Rotterdam: less coal and oil, more containers and LNG

Caption: The Euromax Terminal ECT in Rotterdam (© Port of Rotterdam)

Europe’s largest seaport, Rotterdam, has had a mixed first quarter. While container throughput increased, the overall result fell short of the previous year.

From January to March, 1.4% fewer tons crossed the quayside of the Dutch hub[ds_preview].

The bottom line in the balance sheet published today is 110.1 million tons for the first quarter. The port authority attributes the decline mainly to the lower throughput of coal, crude oil and petroleum products. In contrast, the handling of iron ore & scrap and LNG (liquefied natural gas) increased. Container throughput also increased by 3.3%.

The new port manager, Boudewijn Siemons, said: “The throughput figures show that imports of raw materials and exports of finished products are limited. This shows us that European industrial production is still suffering from high energy prices and low demand in the most declining sectors such as construction, manufacturing and the automotive industry.” The growth in container handling, on the other hand, shows the first signs of an upturn in global trade. “However, these tentative signs remain extremely uncertain due to increasing global tensions,” Siemons continues.
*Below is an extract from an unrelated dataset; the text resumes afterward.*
HDGF interacts with EXOSC10 (IntAct/BioGRID) [PMID 21907836]; EXOSC2 (IntAct/BioGRID) [PMID 21907836]; EXOSC3 (IntAct/BioGRID) [PMID 21907836]; EXOSC6 (IntAct/BioGRID) [PMID 21907836]; EZH2 (BioGRID) [PMID 36517590]; FARSB (IntAct/BioGRID) [PMID 21907836]; FBL (IntAct/BioGRID) [PMID 21907836]; FOXA1 (BioGRID) [PMID 27926873]; FOXC1 (BioGRID) [PMID 34551306]; GNL3 (IntAct/BioGRID) [PMID 21907836]; GPR37 (IntAct/BioGRID) [PMID 28298427]; GRWD1 (IntAct/BioGRID) [PMID 21907836]; GTPBP1 (IntAct/BioGRID) [PMID 21907836]; H1-0 (BioGRID) [PMID 21907836]; H1-1 (BioGRID) [PMID 35831314]; H1-10 (IntAct/BioGRID) [PMID 21907836]; H1-2 (IntAct/BioGRID) [PMID 21907836]; H1-3 (IntAct/BioGRID) [PMID 21907836]; H1-4 (IntAct/BioGRID) [PMID 21907836]; H2BC10 (IntAct/BioGRID) [PMID 21907836, 25281560, 34079125]; H2BC12 (IntAct/BioGRID) [PMID 21907836]; H2BC21 (BioGRID) [PMID 21907836]; H2BC4 (IntAct/BioGRID) [PMID 21907836, 25281560, 34079125]; H2BC5 (IntAct/BioGRID) [PMID 21907836]; H2BC6 (IntAct/BioGRID) [PMID 21907836, 25281560, 34079125].
HDGF interacts with H2BC7 (IntAct/BioGRID) [PMID 21907836, 25281560, 34079125]; H2BC8 (IntAct/BioGRID) [PMID 21907836, 25281560, 34079125]; H3-3A (BioGRID) [PMID 36089195]; H3-3B (BioGRID) [PMID 36089195]; H3C1 (IntAct/BioGRID) [PMID 21907836, 25281560, 29568061, 36089195]; H3C10 (IntAct/BioGRID) [PMID 21907836, 25281560, 29568061, 36089195]; H3C11 (IntAct/BioGRID) [PMID 21907836, 25281560, 29568061, 36089195]; H3C12 (IntAct/BioGRID) [PMID 21907836, 25281560, 29568061, 36089195]; H3C2 (IntAct/BioGRID) [PMID 21907836, 25281560, 29568061, 36089195]; H3C3 (IntAct/BioGRID) [PMID 21907836, 25281560, 29568061, 36089195]; H3C4 (IntAct/BioGRID) [PMID 21907836, 25281560, 29568061, 36089195]; H3C6 (IntAct/BioGRID) [PMID 21907836, 25281560, 29568061, 36089195]; H3C7 (IntAct/BioGRID) [PMID 21907836, 25281560, 29568061, 36089195]; H3C8 (IntAct/BioGRID) [PMID 21907836, 25281560, 29568061, 36089195]; H4C1 (IntAct/BioGRID) [PMID 21907836]; H4C11 (IntAct/BioGRID) [PMID 21907836]; H4C12 (IntAct/BioGRID) [PMID 21907836]; H4C13 (IntAct/BioGRID) [PMID 21907836]; H4C14 (IntAct/BioGRID) [PMID 21907836]; H4C15 (IntAct/BioGRID) [PMID 21907836]; H4C16 (IntAct/BioGRID) [PMID 21907836]; H4C2 (IntAct/BioGRID) [PMID 21907836]; H4C3 (IntAct/BioGRID) [PMID 21907836]; H4C4 (IntAct/BioGRID) [PMID 21907836]; H4C5 (IntAct/BioGRID) [PMID 21907836].
HDGF interacts with H4C6 (IntAct/BioGRID) [PMID 21907836]; H4C8 (IntAct/BioGRID) [PMID 21907836]; H4C9 (IntAct/BioGRID) [PMID 21907836]; HDAC1 (IntAct/BioGRID) [PMID 21907836]; HDAC2 (IntAct/BioGRID) [PMID 21907836]; HDGFL2 (BioGRID) [PMID 33961781]; HMGA2 (BioGRID) [PMID 21907836]; HMGN1 (BioGRID) [PMID 21907836]; HNRNPA2B1 (IntAct/BioGRID) [PMID 21907836]; HNRNPA3 (IntAct/BioGRID) [PMID 21907836]; HNRNPH1 (BioGRID) [PMID 26760575]; HNRNPK (BioGRID) [PMID 35831314]; HNRNPL (BioGRID) [PMID 35831314]; HNRNPU (IntAct/BioGRID) [PMID 21907836, 35831314]; HP1BP3 (BioGRID) [PMID 21907836]; HSD17B10 (BioGRID) [PMID 21907836]; HSPA1A (BioGRID) [PMID 32687490]; HSPA1B (BioGRID) [PMID 32687490]; HSPA7 (BioGRID) [PMID 32687490]; HSPA8 (BioGRID) [PMID 32687490]; HSPA9 (BioGRID) [PMID 21907836]; ILF3 (BioGRID) [PMID 35831314]; INTS10 (IntAct/BioGRID) [PMID 21907836]; INTS13 (IntAct/BioGRID) [PMID 21907836]; INTS14 (IntAct/BioGRID) [PMID 21907836].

Cargo segments in Rotterdam

  • Dry bulk
    The throughput of dry bulk fell by 4.5% compared to the first three months of 2023. The main reason for this decline is the sharp drop in coal throughput. Due to the lower demand for energy coal for power generation in coal-fired power plants, two million tons less coal was handled than in the previous year. In contrast, the increase in German steel production also led to an increase in iron ore handling. The strong increase of 93.7% in the other dry bulk segment is distorted by the fact that there was a correction in throughput in the first quarter of 2023, according to the authority’s statement. The same applies to the 23.9% decline in the agribulk segment. “Without the correction, throughput in the agribulk segment shows a decrease of 10.9 Other dry bulk recorded a decline of 16.8%,” the press release states. Other dry bulk includes raw materials that are used in energy-intensive sectors. Production in these sectors is still low, as energy costs account for a large proportion of production costs.
  • Liquid bulk
    Throughput of liquid bulk fell by 3.1% to 52.6 million tons. The decline is due to lower throughput of crude oil, petroleum products and other liquid bulk. Refinery margins in north-western Europe were good, resulting in good refinery capacity utilisation and crude oil supply remaining almost the same as in 2023. However, demand for crude oil products was lower this quarter than in the first quarter of 2023, when a lot was imported to replace Russian crude oil products. Throughput of LNG as a source of natural gas increased again by 3.6% to 9.1 million tons. The other liquid bulk segment recorded a decline in all sectors, from chemicals to renewable energies and plant & animal products. “The processing industry in Europe is still struggling due to high energy prices and lack of demand,” the statement said.
  • Containers
    In the container segment, a slight increase in throughput was recorded for the first time in three years. Container throughput in tons rose by 3.3% to 32.5 million tons and in TEU by 2.0% to 3.3 million TEU. The situation in the Red Sea resulted in significantly fewer ships (24.5%) and lower volumes from Asia (-13.7%) in January and February due to delays and missed departures. The adjustment to the changed schedules initially led to the necessary adjustments in the supply chain. “The overall demand for goods is practically unaffected,” writes the Dutch company. This situation is now under control, with significantly more ships arriving in March (11.5%) and volumes from Asia recovering. The volumes on the other shipping routes are also showing a positive result. The cautious economic recovery and the reduction in inventories are contributing to this. Feeder traffic from Rotterdam to the Mediterranean ports also recorded a strong increase (29%). As ships are diverted via the Cape of Good Hope and certain ports are skipped, freight for this region is transported from Rotterdam to the Mediterranean ports via feeder ships.
  • Total throughput in the general cargo market segment, which primarily includes RoRo cargo, fell by 1.9% to 7.8 million tons. RoRo handling fell by 3.8% to 6.3 million tons compared to the first quarter of the previous year, as traffic volumes in the UK have not yet recovered. The other general cargo segment increased by 7.4% to 1.5 million tons.